[Source data]
----------------------------------------

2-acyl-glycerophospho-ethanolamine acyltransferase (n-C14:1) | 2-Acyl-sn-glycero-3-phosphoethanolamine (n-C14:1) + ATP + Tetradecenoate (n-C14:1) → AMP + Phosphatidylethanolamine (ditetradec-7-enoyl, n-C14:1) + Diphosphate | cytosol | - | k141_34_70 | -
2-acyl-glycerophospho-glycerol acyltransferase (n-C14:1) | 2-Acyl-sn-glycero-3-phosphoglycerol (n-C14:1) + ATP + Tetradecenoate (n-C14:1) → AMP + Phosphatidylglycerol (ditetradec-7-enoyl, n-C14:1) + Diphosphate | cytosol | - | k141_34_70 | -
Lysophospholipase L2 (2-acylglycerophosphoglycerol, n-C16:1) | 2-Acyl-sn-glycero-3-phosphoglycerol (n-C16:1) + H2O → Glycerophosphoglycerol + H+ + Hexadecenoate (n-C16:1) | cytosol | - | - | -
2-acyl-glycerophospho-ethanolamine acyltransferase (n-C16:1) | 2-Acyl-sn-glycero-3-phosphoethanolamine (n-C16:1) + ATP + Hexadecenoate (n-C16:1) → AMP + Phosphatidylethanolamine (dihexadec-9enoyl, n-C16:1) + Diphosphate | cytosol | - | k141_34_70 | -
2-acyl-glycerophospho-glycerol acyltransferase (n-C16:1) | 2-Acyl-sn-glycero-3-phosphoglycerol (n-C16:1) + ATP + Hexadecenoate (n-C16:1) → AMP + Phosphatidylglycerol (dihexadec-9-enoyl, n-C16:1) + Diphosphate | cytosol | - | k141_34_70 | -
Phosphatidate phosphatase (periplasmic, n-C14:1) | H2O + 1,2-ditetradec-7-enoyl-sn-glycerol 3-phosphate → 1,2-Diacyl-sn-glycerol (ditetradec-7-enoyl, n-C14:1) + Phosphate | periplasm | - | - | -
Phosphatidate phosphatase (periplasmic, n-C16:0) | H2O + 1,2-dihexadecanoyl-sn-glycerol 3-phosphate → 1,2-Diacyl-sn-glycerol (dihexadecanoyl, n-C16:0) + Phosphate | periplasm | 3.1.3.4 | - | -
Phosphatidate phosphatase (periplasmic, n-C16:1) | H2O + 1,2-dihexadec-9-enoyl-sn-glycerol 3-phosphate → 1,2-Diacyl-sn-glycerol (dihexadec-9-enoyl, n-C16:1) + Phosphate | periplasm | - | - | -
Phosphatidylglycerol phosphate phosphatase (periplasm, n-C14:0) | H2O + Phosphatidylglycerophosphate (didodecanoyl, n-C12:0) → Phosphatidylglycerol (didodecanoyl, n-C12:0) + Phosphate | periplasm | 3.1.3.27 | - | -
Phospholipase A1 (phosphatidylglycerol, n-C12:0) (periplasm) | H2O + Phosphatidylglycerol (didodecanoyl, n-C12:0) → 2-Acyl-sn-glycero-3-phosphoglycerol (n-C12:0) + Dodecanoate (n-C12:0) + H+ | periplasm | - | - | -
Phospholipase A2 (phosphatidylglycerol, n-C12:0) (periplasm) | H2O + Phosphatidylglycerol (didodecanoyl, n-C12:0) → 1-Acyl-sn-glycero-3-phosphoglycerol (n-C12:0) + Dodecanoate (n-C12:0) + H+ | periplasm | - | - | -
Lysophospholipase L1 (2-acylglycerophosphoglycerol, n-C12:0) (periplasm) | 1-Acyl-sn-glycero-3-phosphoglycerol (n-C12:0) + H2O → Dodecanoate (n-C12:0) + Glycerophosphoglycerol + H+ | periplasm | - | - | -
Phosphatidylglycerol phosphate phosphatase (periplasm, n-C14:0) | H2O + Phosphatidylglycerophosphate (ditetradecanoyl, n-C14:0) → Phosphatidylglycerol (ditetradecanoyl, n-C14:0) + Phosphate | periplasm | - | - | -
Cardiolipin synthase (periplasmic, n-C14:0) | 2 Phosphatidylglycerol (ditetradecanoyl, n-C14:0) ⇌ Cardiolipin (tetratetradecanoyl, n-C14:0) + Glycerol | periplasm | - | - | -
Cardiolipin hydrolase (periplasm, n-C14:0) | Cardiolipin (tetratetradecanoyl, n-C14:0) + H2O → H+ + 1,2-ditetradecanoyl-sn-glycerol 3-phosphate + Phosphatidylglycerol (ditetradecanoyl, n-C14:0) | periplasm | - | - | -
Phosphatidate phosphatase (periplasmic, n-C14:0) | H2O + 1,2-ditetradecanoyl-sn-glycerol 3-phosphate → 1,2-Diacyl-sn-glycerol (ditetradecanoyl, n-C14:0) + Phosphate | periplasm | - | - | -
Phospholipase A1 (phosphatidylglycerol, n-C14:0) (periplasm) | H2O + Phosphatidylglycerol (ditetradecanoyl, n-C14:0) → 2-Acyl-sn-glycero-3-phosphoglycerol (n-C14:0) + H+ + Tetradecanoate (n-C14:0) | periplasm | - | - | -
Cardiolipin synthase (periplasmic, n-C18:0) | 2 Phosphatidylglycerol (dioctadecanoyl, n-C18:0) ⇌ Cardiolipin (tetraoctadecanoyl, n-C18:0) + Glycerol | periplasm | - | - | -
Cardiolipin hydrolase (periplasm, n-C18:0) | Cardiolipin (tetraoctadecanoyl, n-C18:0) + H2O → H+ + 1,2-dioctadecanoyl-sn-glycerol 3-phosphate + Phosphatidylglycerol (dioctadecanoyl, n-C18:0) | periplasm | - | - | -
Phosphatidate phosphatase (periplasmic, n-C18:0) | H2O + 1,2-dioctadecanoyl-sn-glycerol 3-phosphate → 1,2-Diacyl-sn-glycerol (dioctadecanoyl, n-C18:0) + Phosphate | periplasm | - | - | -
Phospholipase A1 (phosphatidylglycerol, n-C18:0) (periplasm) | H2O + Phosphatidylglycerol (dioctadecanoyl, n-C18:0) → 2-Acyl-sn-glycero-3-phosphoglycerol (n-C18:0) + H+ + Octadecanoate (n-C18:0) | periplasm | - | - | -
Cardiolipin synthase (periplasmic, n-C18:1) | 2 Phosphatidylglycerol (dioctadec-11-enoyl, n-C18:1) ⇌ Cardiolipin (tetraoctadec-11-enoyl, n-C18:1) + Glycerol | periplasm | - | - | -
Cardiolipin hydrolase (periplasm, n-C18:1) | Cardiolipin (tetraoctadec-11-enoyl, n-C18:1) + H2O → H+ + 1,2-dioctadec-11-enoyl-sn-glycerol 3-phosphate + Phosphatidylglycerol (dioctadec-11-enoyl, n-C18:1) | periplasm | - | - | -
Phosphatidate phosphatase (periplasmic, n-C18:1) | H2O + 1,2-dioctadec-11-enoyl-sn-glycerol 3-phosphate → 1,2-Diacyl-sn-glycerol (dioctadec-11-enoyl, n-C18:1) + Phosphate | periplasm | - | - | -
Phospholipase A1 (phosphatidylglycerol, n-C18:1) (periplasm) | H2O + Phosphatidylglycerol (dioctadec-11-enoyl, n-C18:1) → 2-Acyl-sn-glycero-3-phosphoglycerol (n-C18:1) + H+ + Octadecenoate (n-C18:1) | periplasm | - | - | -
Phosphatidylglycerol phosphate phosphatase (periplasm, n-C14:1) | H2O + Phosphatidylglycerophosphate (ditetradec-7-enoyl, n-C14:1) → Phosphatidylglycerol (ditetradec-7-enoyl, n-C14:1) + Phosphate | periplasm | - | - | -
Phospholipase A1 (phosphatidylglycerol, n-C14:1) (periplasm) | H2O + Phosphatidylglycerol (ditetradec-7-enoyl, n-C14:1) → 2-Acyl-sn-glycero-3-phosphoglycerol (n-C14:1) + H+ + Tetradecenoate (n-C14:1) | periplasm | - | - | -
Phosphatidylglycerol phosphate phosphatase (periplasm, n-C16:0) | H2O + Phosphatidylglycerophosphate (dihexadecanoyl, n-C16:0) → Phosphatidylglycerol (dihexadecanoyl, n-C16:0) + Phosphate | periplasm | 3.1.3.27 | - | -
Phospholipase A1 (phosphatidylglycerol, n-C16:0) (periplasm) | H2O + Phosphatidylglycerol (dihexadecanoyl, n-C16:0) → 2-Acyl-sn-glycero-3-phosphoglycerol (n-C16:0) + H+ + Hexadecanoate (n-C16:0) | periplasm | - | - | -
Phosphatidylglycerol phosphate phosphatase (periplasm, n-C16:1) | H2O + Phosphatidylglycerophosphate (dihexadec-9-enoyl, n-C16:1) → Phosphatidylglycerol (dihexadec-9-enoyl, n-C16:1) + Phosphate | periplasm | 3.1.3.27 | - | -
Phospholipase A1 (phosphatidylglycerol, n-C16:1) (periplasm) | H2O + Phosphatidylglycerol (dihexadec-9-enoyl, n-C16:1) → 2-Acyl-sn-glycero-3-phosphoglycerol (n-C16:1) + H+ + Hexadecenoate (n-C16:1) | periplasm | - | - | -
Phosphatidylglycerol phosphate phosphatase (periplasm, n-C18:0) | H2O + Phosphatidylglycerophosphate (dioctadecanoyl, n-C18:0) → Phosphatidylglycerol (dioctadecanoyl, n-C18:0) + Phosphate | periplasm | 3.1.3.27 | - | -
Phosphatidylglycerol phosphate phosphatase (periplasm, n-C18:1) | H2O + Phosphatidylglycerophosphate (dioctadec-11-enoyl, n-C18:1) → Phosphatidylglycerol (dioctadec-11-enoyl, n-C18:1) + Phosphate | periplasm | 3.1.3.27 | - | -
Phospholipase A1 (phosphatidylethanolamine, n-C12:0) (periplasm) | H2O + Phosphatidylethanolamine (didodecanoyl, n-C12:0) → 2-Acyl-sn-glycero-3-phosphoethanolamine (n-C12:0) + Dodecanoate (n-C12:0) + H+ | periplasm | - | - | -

----------------------------------------

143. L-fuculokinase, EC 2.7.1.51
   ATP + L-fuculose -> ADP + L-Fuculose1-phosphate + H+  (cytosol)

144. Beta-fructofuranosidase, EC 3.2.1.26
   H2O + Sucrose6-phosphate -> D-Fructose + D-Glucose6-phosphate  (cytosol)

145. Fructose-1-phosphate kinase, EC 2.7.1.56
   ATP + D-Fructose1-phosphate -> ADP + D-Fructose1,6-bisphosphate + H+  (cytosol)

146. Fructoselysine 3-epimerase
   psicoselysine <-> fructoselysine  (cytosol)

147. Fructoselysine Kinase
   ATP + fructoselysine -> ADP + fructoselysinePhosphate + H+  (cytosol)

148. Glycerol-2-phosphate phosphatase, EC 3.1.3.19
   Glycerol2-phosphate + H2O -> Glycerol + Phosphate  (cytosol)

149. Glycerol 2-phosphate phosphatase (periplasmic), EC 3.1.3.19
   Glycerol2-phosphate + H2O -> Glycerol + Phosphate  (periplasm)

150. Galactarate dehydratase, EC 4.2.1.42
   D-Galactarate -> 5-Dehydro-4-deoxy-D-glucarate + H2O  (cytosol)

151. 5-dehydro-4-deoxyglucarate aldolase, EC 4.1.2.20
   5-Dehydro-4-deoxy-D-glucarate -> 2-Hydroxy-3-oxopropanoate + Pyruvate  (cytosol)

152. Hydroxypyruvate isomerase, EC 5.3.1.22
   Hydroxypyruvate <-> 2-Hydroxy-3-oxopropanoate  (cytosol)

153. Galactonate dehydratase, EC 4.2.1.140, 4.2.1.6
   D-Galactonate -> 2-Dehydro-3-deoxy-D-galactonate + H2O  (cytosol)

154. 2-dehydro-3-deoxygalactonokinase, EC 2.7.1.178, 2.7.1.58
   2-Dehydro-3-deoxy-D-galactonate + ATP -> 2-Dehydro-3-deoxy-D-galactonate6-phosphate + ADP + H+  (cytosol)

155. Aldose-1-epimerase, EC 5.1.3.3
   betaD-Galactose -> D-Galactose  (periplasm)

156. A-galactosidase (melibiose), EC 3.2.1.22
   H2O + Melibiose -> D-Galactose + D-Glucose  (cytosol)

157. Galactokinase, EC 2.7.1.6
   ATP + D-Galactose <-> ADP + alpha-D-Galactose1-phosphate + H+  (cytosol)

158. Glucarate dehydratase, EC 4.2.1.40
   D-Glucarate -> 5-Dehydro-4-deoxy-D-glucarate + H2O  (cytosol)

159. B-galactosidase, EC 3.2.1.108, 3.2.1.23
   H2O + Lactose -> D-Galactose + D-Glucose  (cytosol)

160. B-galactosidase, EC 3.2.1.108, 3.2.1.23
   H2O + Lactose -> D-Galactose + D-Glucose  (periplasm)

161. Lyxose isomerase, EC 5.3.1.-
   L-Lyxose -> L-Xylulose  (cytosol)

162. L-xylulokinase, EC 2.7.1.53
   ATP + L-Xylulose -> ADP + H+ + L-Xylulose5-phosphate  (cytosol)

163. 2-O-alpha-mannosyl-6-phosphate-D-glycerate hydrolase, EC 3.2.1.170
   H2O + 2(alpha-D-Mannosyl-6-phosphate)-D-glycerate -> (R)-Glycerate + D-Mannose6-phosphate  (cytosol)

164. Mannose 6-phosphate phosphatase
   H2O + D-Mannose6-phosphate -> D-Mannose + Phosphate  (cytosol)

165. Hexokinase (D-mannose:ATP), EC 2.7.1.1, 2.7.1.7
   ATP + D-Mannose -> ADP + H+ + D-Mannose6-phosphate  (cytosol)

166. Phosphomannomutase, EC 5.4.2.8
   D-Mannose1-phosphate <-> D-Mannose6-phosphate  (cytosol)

----------------------------------------

Identify each line in the records above that contains the word "Hydroxypyruvate", and copy it out in full.

152. Hydroxypyruvate isomerase, EC 5.3.1.22
   Hydroxypyruvate <-> 2-Hydroxy-3-oxopropanoate  (cytosol)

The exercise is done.